What you should do: Each line with the string "binding" is to be copied from the records below.

Record set:
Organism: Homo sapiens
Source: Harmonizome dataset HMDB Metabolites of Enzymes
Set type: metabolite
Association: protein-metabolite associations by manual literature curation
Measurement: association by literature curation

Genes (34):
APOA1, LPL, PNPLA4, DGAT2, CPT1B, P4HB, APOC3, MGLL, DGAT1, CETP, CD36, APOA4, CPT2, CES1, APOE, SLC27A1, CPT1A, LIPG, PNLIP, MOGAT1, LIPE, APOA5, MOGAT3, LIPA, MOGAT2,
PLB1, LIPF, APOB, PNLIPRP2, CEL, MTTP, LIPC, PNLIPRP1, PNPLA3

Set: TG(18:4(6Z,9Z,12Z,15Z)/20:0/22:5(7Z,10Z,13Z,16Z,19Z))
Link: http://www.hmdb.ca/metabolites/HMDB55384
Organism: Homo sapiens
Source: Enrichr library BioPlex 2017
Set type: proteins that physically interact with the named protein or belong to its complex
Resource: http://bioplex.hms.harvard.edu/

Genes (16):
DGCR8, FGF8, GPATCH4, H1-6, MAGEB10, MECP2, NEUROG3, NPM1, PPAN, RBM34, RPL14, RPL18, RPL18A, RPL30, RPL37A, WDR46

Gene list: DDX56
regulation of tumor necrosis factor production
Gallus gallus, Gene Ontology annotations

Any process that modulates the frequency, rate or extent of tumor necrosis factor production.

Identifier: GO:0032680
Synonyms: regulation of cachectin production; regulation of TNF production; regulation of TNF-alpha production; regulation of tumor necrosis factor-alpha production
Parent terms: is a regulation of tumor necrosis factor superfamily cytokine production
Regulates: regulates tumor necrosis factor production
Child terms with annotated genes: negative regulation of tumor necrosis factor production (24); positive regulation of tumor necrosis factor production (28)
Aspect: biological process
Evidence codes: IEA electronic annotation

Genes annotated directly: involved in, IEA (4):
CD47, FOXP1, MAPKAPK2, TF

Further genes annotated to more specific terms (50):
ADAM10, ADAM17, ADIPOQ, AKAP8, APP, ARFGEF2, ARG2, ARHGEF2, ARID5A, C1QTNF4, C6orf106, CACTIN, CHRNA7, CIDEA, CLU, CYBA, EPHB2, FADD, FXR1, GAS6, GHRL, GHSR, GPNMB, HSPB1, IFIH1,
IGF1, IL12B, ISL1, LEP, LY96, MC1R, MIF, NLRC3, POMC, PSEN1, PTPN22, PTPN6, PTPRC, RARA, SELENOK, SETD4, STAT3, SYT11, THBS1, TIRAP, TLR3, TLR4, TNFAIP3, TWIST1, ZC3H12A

--

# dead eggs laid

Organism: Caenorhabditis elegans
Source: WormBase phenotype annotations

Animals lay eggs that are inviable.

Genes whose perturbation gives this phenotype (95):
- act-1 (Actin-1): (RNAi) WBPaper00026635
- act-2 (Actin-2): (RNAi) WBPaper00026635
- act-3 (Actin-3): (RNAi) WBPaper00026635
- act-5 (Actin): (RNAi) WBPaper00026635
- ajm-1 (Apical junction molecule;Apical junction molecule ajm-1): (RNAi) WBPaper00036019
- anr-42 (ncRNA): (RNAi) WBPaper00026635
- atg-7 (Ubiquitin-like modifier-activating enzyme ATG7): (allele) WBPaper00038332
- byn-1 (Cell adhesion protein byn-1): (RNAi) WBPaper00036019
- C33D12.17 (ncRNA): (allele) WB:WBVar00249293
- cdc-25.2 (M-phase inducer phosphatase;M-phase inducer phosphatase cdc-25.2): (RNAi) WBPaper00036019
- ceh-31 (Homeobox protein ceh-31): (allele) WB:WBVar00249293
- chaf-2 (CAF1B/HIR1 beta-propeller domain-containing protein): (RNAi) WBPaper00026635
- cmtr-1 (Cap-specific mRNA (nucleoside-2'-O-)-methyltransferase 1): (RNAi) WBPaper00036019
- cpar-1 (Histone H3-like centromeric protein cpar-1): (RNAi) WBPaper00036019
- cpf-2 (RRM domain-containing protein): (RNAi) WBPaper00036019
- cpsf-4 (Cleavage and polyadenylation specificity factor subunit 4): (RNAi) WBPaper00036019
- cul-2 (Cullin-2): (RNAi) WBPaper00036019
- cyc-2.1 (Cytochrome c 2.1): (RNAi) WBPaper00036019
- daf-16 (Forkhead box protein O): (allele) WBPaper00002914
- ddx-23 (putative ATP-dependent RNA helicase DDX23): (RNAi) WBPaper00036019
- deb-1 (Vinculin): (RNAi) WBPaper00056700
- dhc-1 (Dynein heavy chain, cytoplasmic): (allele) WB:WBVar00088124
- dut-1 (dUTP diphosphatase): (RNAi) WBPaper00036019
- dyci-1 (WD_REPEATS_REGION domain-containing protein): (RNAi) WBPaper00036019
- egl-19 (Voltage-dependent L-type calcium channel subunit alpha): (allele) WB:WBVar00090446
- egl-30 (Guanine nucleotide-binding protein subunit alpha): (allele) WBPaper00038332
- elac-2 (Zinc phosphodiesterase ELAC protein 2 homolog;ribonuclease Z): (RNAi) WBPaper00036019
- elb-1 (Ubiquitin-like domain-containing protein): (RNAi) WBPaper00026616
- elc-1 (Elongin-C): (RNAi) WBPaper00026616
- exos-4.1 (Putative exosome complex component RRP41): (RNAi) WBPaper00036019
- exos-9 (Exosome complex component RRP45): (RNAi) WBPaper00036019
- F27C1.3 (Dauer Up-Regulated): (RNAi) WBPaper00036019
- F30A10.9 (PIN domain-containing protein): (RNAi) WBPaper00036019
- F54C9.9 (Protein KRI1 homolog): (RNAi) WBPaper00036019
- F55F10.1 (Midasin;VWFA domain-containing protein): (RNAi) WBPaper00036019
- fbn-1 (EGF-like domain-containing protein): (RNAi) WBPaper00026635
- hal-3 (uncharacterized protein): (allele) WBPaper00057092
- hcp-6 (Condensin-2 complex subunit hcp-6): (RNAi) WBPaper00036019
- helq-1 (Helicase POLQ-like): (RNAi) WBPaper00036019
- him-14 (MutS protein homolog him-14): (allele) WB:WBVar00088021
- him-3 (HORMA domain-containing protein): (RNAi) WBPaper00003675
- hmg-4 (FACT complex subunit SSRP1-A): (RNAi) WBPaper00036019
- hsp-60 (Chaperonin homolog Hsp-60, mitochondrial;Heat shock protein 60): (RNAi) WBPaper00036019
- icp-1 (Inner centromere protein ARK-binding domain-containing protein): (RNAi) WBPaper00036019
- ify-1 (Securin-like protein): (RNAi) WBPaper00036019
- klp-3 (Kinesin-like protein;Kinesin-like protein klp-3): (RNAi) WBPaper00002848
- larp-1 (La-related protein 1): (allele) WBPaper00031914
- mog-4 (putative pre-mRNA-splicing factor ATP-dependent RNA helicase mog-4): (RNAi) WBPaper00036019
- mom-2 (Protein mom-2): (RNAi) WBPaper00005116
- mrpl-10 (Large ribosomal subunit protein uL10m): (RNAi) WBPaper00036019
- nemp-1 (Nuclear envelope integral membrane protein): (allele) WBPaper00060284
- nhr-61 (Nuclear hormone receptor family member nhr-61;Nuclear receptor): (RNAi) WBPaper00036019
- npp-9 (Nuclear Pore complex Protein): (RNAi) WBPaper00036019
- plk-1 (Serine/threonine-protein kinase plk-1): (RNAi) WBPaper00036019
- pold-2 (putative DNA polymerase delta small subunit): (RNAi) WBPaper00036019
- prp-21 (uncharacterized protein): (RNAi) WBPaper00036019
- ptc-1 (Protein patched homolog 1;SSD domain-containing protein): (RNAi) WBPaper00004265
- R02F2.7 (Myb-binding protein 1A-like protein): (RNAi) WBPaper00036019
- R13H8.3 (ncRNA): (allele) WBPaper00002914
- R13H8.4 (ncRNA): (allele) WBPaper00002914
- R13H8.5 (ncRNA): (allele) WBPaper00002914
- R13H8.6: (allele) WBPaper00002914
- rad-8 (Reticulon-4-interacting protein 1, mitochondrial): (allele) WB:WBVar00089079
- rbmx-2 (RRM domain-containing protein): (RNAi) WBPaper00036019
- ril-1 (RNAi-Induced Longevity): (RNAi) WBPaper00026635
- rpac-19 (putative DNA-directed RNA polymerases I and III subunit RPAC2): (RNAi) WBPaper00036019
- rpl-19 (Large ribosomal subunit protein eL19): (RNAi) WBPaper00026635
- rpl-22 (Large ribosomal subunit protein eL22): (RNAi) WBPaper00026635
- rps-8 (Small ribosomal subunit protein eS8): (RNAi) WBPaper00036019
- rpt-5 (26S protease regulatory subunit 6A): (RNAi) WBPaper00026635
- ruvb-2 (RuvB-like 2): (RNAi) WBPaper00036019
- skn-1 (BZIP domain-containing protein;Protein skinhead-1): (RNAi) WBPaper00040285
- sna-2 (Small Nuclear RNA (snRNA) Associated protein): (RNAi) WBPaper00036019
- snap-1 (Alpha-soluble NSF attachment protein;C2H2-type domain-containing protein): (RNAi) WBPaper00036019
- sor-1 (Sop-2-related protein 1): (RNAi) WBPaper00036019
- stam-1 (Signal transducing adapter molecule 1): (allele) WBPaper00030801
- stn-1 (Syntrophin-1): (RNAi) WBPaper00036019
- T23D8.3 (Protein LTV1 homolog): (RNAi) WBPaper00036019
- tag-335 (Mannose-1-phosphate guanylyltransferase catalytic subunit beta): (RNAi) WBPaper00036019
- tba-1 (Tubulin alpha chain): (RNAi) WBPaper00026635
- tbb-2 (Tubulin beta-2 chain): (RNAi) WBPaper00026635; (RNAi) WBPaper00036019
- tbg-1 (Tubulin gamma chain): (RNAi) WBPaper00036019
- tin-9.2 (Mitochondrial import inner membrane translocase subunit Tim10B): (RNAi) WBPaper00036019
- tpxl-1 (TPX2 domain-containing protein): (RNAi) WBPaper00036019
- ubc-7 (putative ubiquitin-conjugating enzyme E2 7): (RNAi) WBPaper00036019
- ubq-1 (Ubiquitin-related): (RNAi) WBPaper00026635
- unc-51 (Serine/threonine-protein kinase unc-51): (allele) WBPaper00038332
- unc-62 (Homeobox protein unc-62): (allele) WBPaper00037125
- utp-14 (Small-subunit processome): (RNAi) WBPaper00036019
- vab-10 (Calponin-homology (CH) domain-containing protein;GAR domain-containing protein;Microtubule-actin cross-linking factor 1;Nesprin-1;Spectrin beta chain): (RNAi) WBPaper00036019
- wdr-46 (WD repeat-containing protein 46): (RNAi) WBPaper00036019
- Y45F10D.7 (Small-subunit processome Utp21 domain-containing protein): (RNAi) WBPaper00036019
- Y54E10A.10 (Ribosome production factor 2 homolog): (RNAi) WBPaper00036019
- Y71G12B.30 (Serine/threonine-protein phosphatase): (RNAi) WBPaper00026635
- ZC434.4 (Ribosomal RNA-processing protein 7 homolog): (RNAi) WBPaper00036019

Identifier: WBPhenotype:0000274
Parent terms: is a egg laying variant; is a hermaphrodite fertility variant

Output of the task:
- egl-30 (Guanine nucleotide-binding protein subunit alpha): (allele) WBPaper00038332
- icp-1 (Inner centromere protein ARK-binding domain-containing protein): (RNAi) WBPaper00036019
- R02F2.7 (Myb-binding protein 1A-like protein): (RNAi) WBPaper00036019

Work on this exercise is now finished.